Отвлечение превосходно помогало вынести физическую пытку. Ву Пин, еще совсем юнца, его обучил, и Арджент сумел найти своим знаниям исключительное применение. А кроме того, он наслаждался ее голосом.
Он рылся в памяти, чтобы ответить на ее вопрос.
— После того как я гастролировал с группой борцов и спал, где придется, я снимал комнату в Уоппинге. А до этого — Ньюгейт.
— Ньюгейтская тюрьма? — выдохнула она. — Что вы там делали?
— В основном на железной дороге работал и учился у мастера кунг-фу, арестованного за растрату.
— Нет-нет. Я имею в виду, за что вас заключили в тюрьму? Возможно не за столь… вы понимаете… соверши вы что-то серьезное, вас бы повесили.
Арджент почувствовал, что ее страдания вот-вот переполнят чашу и хлынут через край, и спросил себя, сколько еще он должен ей рассказать. Он не понимал ни жалкого, как у побитой собаки, выражения ее глаз, ни дрожания голоса. Она не слишком любила или уважала его. Он попытался убить ее, и не один раз, а трижды. И буквально через несколько минут в оплату за услуги собирался ее поиметь.
А избавив ее ото всех угрожавших ей и ее мальчику, он собирался от них сбежать. Возвратиться к своим теням и оставить их свету, в котором они жили. Однажды, когда он сидел в кабинете Дориана Блэквелла и видел, как мужчина, которого он считал почти равным себе по безжалостности и бесчувственности, обожает ту, кого назвал своею, ему пришло в голову, что и он хочет того же. Видеть женщину каждый день. Женщину, которую он мог бы взять, когда пожелает. Женщину, которая зашьет его раны и заполнит тишину чем-то более приятным.

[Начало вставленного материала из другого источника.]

# Aminoacyl-tRNA biosynthesis - Plasmodium gaboni
KEGG pathway pgab00970
Organism: Plasmodium gaboni (Eukaryotes > Protists > Alveolates > Apicomplexans)
Only part of this genome's gene assignments is listed here.
Class: Genetic Information Processing > Translation

[Reactions]
L-Tyrosine => L-Tyrosyl-tRNA(Tyr). ATP + L-Tyrosine + tRNA(Tyr) <=> AMP + Diphosphate + L-Tyrosyl-tRNA(Tyr) (R02918, EC 6.1.1.1). Catalysed by tyrosyl-tRNA synthetase: PGSY75_0807900, PGSY75_1117500.
L-Alanine => L-Alanyl-tRNA. ATP + L-Alanine + tRNA(Ala) <=> AMP + Diphosphate + L-Alanyl-tRNA (R03038, EC 6.1.1.7). Catalysed by alanyl-tRNA synthetase: PGSY75_1367700.
L-Arginine => L-Arginyl-tRNA(Arg). ATP + L-Arginine + tRNA(Arg) <=> AMP + Diphosphate + L-Arginyl-tRNA(Arg) (R03646, EC 6.1.1.19). Catalysed by arginyl-tRNA synthetase: PGSY75_1218600.
L-Asparagine => L-Asparaginyl-tRNA(Asn). ATP + L-Asparagine + tRNA(Asn) <=> AMP + Diphosphate + L-Asparaginyl-tRNA(Asn) (R03648, EC 6.1.1.22). Catalysed by asparaginyl-tRNA synthetase: PGSY75_0211800, PGSY75_0509600.
L-Cysteine => L-Cysteinyl-tRNA(Cys). ATP + L-Cysteine + tRNA(Cys) <=> AMP + Diphosphate + L-Cysteinyl-tRNA(Cys) (R03650, EC 6.1.1.16). Catalysed by cysteinyl-tRNA synthetase: PGSY75_1015200.
L-Glutamine => Glutaminyl-tRNA. ATP + L-Glutamine + tRNA(Gln) <=> AMP + Diphosphate + Glutaminyl-tRNA (R03652, EC 6.1.1.18). Catalysed by glutaminyl-tRNA synthetase: PGSY75_0018800.
Glycine => Glycyl-tRNA(Gly). ATP + Glycine + tRNA(Gly) <=> AMP + Diphosphate + Glycyl-tRNA(Gly) (R03654, EC 6.1.1.14). Catalysed by glycyl-tRNA synthetase: PGSY75_1420400.
L-Histidine => L-Histidyl-tRNA(His). ATP + L-Histidine + tRNA(His) <=> AMP + Diphosphate + L-Histidyl-tRNA(His) (R03655, EC 6.1.1.21). Catalysed by histidyl-tRNA synthetase: PGSY75_0934000, PGSY75_1445100.
L-Isoleucine => L-Isoleucyl-tRNA(Ile). ATP + L-Isoleucine + tRNA(Ile) <=> AMP + Diphosphate + L-Isoleucyl-tRNA(Ile) (R03656, EC 6.1.1.5). Catalysed by isoleucyl-tRNA synthetase: PGSY75_1332900.
L-Leucine => L-Leucyl-tRNA. ATP + L-Leucine + tRNA(Leu) <=> AMP + Diphosphate + L-Leucyl-tRNA (R03657, EC 6.1.1.4). Catalysed by leucyl-tRNA synthetase: PGSY75_0622800, PGSY75_0828200.
L-Lysine => L-Lysyl-tRNA. ATP + L-Lysine + tRNA(Lys) <=> AMP + Diphosphate + L-Lysyl-tRNA (R03658, EC 6.1.1.6). Catalysed by lysyl-tRNA synthetase, class II: PGSY75_1350100, PGSY75_1416800.
L-Methionine => L-Methionyl-tRNA. ATP + L-Methionine + tRNA(Met) <=> AMP + Diphosphate + L-Methionyl-tRNA (R03659, EC 6.1.1.10). Catalysed by methionyl-tRNA synthetase: PGSY75_1005000, PGSY75_1034900.
L-Methionyl-tRNA + 10-Formyltetrahydrofolate <=> Tetrahydrofolate + N-Formylmethionyl-tRNA (R03940, EC 2.1.2.9). Catalysed by methionyl-tRNA formyltransferase: PGSY75_1313200.
L-Phenylalanine => L-Phenylalanyl-tRNA(Phe). ATP + L-Phenylalanine + tRNA(Phe) <=> AMP + Diphosphate + L-Phenylalanyl-tRNA(Phe) (R03660, EC 6.1.1.20). Catalysed by phenylalanyl-tRNA synthetase alpha chain: PGSY75_0109800, PGSY75_0603700, PGSY75_1232000; phenylalanyl-tRNA synthetase beta chain: PGSY75_1104000.
L-Proline => L-Prolyl-tRNA(Pro). ATP + L-Proline + tRNA(Pro) <=> AMP + Diphosphate + L-Prolyl-tRNA(Pro) (R03661, EC 6.1.1.15). Catalysed by prolyl-tRNA synthetase: PGSY75_0925300, PGSY75_1213800.
L-Serine => L-Seryl-tRNA(Ser). ATP + L-Serine + tRNA(Ser) <=> AMP + Diphosphate + L-Seryl-tRNA(Ser) (R03662, EC 6.1.1.11). Catalysed by seryl-tRNA synthetase: PGSY75_0717700, PGSY75_1216000.
L-Threonine => L-Threonyl-tRNA(Thr). ATP + L-Threonine + tRNA(Thr) <=> AMP + Diphosphate + L-Threonyl-tRNA(Thr) (R03663, EC 6.1.1.3). Catalysed by threonyl-tRNA synthetase: PGSY75_1126000.
L-Tryptophan => L-Tryptophanyl-tRNA(Trp). ATP + L-Tryptophan + tRNA(Trp) <=> AMP + Diphosphate + L-Tryptophanyl-tRNA(Trp) (R03664, EC 6.1.1.2). Catalysed by tryptophanyl-tRNA synthetase: PGSY75_1251700, PGSY75_1336900.
L-Valine => L-Valyl-tRNA(Val). ATP + L-Valine + tRNA(Val) <=> AMP + Diphosphate + L-Valyl-tRNA(Val) (R03665, EC 6.1.1.9). Catalysed by valyl-tRNA synthetase: PGSY75_0001900, PGSY75_1461900.
L-Aspartate => L-Aspartyl-tRNA(Asp). tRNA(Asp) + L-Aspartate + ATP <=> L-Aspartyl-tRNA(Asp) + Diphosphate + AMP (R05577, EC 6.1.1.12). Catalysed by aspartyl-tRNA synthetase: PGSY75_0514300; aspartyl-tRNA synthetase: PGSY75_0102900.
L-Glutamate => L-Glutamyl-tRNA(Glu). tRNA(Glu) + L-Glutamate + ATP <=> L-Glutamyl-tRNA(Glu) + Diphosphate + AMP (R05578, EC 6.1.1.17). Catalysed by glutamyl-tRNA synthetase: PGSY75_1349200, PGSY75_1357200.
L-Serine => L-Seryl-tRNA(Sec). ATP + L-Serine + tRNA(Sec) <=> AMP + Diphosphate + L-Seryl-tRNA(Sec) (R08218, EC 6.1.1.11). Catalysed by seryl-tRNA synthetase: PGSY75_0717700, PGSY75_1216000.
O-Phosphoseryl-tRNA(Sec) => L-Selenocysteinyl-tRNA(Sec). O-Phosphoseryl-tRNA(Sec) + Selenophosphoric acid + H2O <=> L-Selenocysteinyl-tRNA(Sec) + 2 Orthophosphate (R08224, EC 2.9.1.2). Catalysed by O-phospho-L-seryl-tRNASec:L-selenocysteinyl-tRNA synthase: PGSY75_1205100.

Но он был дураком, даже просто помыслив об этом, и их разговор это доказывал. Если ему нечего терять, нечего ему и дать. А какая женщина этого захочет? Он не был очарователен, исключая попытки заманить кого-то в темноту, чтобы убить. Он не был образован, хотя Дориан научил его читать и при случае он действительно читал книги из своей библиотеки. Он не был принципиален, порядочен, добр, романтичен или интересен.
Он чувствовал не как другие, если чувствовал вообще. Его не терзали вина, беспокойство или сострадание. Еще пару дней назад он считал себя просто машиной, хитрым гидравлическим приспособлением с винтиками и колесиками, для работы которого потребно топливо в виде пищи, сон для нормального функционирования да шлюхи для стравливания пара.

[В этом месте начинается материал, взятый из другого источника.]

87. Ribonucleoside triphosphate reductase  GTP, EC 1.17.4.2
   GTP + Reduced thioredoxin => DGTP + H2O + Oxidized thioredoxin  (cytosol)
   Genes: WP_049685553.1
Redox homeostasis > enzymatic reactive oxygen scavenging > superoxide dismutase activities > copper chaperone (CCS)
Oryza sativa Kitaake, MapMan bin assignment (PLAZA 5.0)

Identifier: 10.2.1.4
Parent terms: is a Redox homeostasis > enzymatic reactive oxygen scavenging > superoxide dismutase activities

Genes assigned to this bin (1):
- OsKitaake04g232000
Vitamins and Cofactor Biosynthesis in Celeribacter halophilus CGMCC 1 8891
Subsystem of EMBL GEMs Celeribacter halophilus CGMCC 1 8891, a genome-scale metabolic model of Celeribacter halophilus CGMCC 1 8891. It holds 3 reactions and 3 genes.
The model file names no subsystems; reactions are grouped by the subsystem or pathway that their identifiers have in BiGG, VMH, KEGG or MetaCyc.

- CoA + H2O -> 2 H+ + Pantetheine 4'-phosphate + Adenosine 3',5'-bisphosphate in the cytosol. Acyl Carrier Protein Synthase (EC 3.6.1.-), encoded by LX82_RS15430 [WP_066608511_1].
- 2 S-Adenosyl-L-methionine + Coproporphyrinogen III + 2 NADPH + 2 Ferredoxin (oxidized form 4:2) -> 2 CO2 + 2 5'-Deoxyadenosine + 2 H+ + 2 L-Methionine + 2 NADP+ + Protoporphyrinogen IX + 2 Ferredoxin (reduced form 4:2) in the cytosol. Oxygen Independent coproporphyrinogen-III oxidase, encoded by hemW [WP_066600951_1].
- D-4'-Phosphopantothenate + CTP + L-Cysteine -> N-((R)-4-Phosphopantothenoyl)-L-cysteine + CDP + H+ + Phosphate in the cytosol. Phosphopantothenate-cysteine ligase (EC 6.3.2.5), encoded by coaBC [WP_066606868_1].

Эта заботящаяся о нем женщина учит его по-другому, но не факт, что к добру. Она лишь обнаружит скрываемую им пустоту. Глубокую — нет — бездонную яму желания и неудовлетворенности, заполнить которую он абсолютно неспособен.
И сейчас он хотел только физической близости. Только ее тела.

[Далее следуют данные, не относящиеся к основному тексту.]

# Phenylalanine, tyrosine and tryptophan biosynthesis - Fructilactobacillus vespulae
KEGG pathway fvs00400
Organism: Fructilactobacillus vespulae (Prokaryotes > Bacteria > Bacilli > Fructilactobacillus)
Only part of this genome's gene assignments is listed here.
Class: Metabolism > Amino acid metabolism

[Reactions]
- Shikimate 3-phosphate <=> 5-O-(1-Carboxyvinyl)-3-phosphoshikimate. Phosphoenolpyruvate + Shikimate 3-phosphate <=> Orthophosphate + 5-O-(1-Carboxyvinyl)-3-phosphoshikimate (R03460, EC 2.5.1.19). Catalysed by 3-phosphoshikimate 1-carboxyvinyltransferase: aroA (R4B61_06760).
- 5-O-(1-Carboxyvinyl)-3-phosphoshikimate => Chorismate. 5-O-(1-Carboxyvinyl)-3-phosphoshikimate <=> Chorismate + Orthophosphate (R01714, EC 4.2.3.5). Catalysed by chorismate synthase: aroC (R4B61_06770).
- Indoleglycerol phosphate <=> L-Tryptophan. L-Serine + Indoleglycerol phosphate <=> L-Tryptophan + D-Glyceraldehyde 3-phosphate + H2O (R02722, EC 4.2.1.20). Catalysed by tryptophan synthase alpha chain: trpA (R4B61_06700).
- Chorismate <=> Prephenate (R01715, EC 5.4.99.5). Catalysed by chorismate mutase: R4B61_06775.
- Indoleglycerol phosphate <=> Indole. Indoleglycerol phosphate <=> Indole + D-Glyceraldehyde 3-phosphate (R02340, EC 4.2.1.20). Catalysed by tryptophan synthase alpha chain: trpA.
- Indole => L-Tryptophan. L-Serine + Indole <=> L-Tryptophan + H2O (R00674, EC 4.2.1.20). Catalysed by tryptophan synthase alpha chain: trpA.

[Modules complete in this genome]
- Tryptophan biosynthesis, chorismate => tryptophan (M00023)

Хотя Арджент чувствовал, что в конце концов полюбит ее душу. Этого он допустить не мог. Этот демон ненасытной пустоты был его собственным, и ему следовало приложить все усилия, чтобы она его не увидела.
Лучше всего предупредить ее заранее.
— Я родился в Ньюгейте, когда моя мать отбывала пятнадцатилетний срок за проституцию, кражи и нападение на дворянина. Когда ее арестовали, ей было семнадцать, а когда умерла — двадцать восемь.
— Она… умерла в тюрьме?
— Да.
— Как?
В нем разверзлась, предъявляя ненасытные требования, завопила, начав со страшной силой извиваться, пустота. И мобилизовала его. Успокоила. Дала нечто, на чем он мог сосредоточиться.
— В луже собственной крови.
— Нет! — прикрыла она рот тыльной стороной ладони, и на мягких кончиках ее пальцев блеснули пятна его крови. Она потянулась к нему, но вовремя остановилась, заметив на себе кровь, и немного испуганно рассматривая свои пальцы.
Чертов проклятый ад. Вот и началось. Кровь на ее руках.
Его кровь. На ее руках.
Все, не покинувшие его общество, своевременно будут в крови. Из этого не выйдет ничего хорошего.
— По достижении совершеннолетия меня освободили. — Он снова уселся поудобнее. — И вот уже почти пятнадцать лет с той поры я в полном порядке.
Милли смерила его долгим взглядом, в ее иссиня-черных глазах стояли озера непролитых слез. Арджент спросил себя: кто, кроме его матери, хоть раз плакал о нем. Видимо, никто.